--- GIVEN INFORMATION ---

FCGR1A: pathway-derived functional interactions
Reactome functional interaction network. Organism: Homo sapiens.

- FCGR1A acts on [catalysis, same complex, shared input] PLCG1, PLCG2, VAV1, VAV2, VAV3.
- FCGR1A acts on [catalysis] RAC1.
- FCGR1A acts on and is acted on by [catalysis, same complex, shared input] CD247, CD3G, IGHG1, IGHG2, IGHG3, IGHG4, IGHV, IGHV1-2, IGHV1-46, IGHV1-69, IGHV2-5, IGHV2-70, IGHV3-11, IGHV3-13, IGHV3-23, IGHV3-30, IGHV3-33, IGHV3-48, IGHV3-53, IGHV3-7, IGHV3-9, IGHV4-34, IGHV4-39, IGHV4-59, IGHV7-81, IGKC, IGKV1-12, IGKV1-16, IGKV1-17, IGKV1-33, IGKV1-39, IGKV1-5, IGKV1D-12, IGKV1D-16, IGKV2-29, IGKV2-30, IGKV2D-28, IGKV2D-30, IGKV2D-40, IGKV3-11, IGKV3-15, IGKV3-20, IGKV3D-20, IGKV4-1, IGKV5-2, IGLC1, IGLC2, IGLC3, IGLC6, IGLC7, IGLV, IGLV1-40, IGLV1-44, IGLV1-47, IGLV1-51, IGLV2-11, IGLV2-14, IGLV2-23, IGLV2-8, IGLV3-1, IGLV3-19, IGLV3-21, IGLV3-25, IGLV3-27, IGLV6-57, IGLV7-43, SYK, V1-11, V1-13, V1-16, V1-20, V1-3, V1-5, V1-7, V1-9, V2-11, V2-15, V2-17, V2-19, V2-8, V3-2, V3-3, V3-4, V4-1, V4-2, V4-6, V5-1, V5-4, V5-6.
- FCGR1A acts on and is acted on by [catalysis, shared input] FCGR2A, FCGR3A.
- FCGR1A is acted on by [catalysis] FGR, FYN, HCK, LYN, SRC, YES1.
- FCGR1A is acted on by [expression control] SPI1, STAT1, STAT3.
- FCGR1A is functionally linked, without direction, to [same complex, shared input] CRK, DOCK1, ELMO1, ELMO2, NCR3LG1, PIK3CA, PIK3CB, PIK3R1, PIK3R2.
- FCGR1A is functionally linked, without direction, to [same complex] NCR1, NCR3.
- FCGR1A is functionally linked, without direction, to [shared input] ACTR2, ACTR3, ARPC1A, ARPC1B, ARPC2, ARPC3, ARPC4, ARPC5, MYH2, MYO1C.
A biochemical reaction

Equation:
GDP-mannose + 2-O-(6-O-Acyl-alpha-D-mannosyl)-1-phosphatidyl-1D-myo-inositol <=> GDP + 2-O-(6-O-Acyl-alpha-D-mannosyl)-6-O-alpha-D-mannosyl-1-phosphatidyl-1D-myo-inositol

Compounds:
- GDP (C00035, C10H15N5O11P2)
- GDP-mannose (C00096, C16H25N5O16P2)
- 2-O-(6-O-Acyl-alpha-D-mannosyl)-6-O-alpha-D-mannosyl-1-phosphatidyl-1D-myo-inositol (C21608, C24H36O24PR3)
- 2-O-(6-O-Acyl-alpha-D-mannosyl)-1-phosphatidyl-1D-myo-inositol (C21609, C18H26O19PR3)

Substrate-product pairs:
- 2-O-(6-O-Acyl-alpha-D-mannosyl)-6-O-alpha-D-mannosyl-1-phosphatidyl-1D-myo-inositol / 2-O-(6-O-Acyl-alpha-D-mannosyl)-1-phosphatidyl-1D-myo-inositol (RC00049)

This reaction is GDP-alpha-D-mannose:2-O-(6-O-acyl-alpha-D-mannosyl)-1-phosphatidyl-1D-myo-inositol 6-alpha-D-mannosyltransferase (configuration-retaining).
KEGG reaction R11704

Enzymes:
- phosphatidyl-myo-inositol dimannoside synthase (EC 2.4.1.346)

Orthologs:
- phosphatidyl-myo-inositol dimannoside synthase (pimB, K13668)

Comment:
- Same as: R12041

---
--- GIVEN INFORMATION ---

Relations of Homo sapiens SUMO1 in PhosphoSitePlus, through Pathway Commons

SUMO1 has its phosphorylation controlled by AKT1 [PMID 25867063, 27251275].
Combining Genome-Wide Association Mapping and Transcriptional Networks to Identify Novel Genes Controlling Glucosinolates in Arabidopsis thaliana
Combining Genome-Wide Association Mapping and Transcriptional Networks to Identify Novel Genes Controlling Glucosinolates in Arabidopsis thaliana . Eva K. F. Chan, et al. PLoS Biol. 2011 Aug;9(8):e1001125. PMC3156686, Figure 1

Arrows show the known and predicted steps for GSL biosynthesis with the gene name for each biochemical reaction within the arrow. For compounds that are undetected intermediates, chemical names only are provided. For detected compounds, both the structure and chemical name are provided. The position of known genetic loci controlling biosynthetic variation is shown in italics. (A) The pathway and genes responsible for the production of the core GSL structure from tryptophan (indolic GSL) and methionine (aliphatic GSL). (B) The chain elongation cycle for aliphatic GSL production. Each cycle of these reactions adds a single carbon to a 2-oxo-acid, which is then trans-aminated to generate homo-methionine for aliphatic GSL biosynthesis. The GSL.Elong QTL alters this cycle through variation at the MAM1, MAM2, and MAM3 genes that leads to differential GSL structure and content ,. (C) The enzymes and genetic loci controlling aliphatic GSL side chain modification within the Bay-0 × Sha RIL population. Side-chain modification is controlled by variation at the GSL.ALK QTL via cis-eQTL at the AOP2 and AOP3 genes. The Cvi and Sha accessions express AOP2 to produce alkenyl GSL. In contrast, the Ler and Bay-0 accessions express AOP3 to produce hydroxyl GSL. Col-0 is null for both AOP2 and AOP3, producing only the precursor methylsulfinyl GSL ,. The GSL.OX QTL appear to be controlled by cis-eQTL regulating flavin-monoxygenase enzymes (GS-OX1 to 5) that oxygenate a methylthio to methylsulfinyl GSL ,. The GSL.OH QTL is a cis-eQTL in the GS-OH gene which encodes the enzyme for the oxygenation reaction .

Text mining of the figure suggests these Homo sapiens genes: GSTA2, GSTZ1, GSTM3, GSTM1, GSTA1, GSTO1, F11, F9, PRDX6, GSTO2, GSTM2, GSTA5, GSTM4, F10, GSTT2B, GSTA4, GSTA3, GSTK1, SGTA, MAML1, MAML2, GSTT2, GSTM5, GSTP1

---

*EXERCISE PROMPT*: Could you reproduce, exactly, every line above from the line with "FCGR1A: pathway-derived functional" to the line with "- FCGR1A is acted on by [catalysis]", and no other line? Both ends count.

*OUTPUT BELOW*:
FCGR1A: pathway-derived functional interactions
Reactome functional interaction network. Organism: Homo sapiens.

- FCGR1A acts on [catalysis, same complex, shared input] PLCG1, PLCG2, VAV1, VAV2, VAV3.
- FCGR1A acts on [catalysis] RAC1.
- FCGR1A acts on and is acted on by [catalysis, same complex, shared input] CD247, CD3G, IGHG1, IGHG2, IGHG3, IGHG4, IGHV, IGHV1-2, IGHV1-46, IGHV1-69, IGHV2-5, IGHV2-70, IGHV3-11, IGHV3-13, IGHV3-23, IGHV3-30, IGHV3-33, IGHV3-48, IGHV3-53, IGHV3-7, IGHV3-9, IGHV4-34, IGHV4-39, IGHV4-59, IGHV7-81, IGKC, IGKV1-12, IGKV1-16, IGKV1-17, IGKV1-33, IGKV1-39, IGKV1-5, IGKV1D-12, IGKV1D-16, IGKV2-29, IGKV2-30, IGKV2D-28, IGKV2D-30, IGKV2D-40, IGKV3-11, IGKV3-15, IGKV3-20, IGKV3D-20, IGKV4-1, IGKV5-2, IGLC1, IGLC2, IGLC3, IGLC6, IGLC7, IGLV, IGLV1-40, IGLV1-44, IGLV1-47, IGLV1-51, IGLV2-11, IGLV2-14, IGLV2-23, IGLV2-8, IGLV3-1, IGLV3-19, IGLV3-21, IGLV3-25, IGLV3-27, IGLV6-57, IGLV7-43, SYK, V1-11, V1-13, V1-16, V1-20, V1-3, V1-5, V1-7, V1-9, V2-11, V2-15, V2-17, V2-19, V2-8, V3-2, V3-3, V3-4, V4-1, V4-2, V4-6, V5-1, V5-4, V5-6.
- FCGR1A acts on and is acted on by [catalysis, shared input] FCGR2A, FCGR3A.
- FCGR1A is acted on by [catalysis] FGR, FYN, HCK, LYN, SRC, YES1.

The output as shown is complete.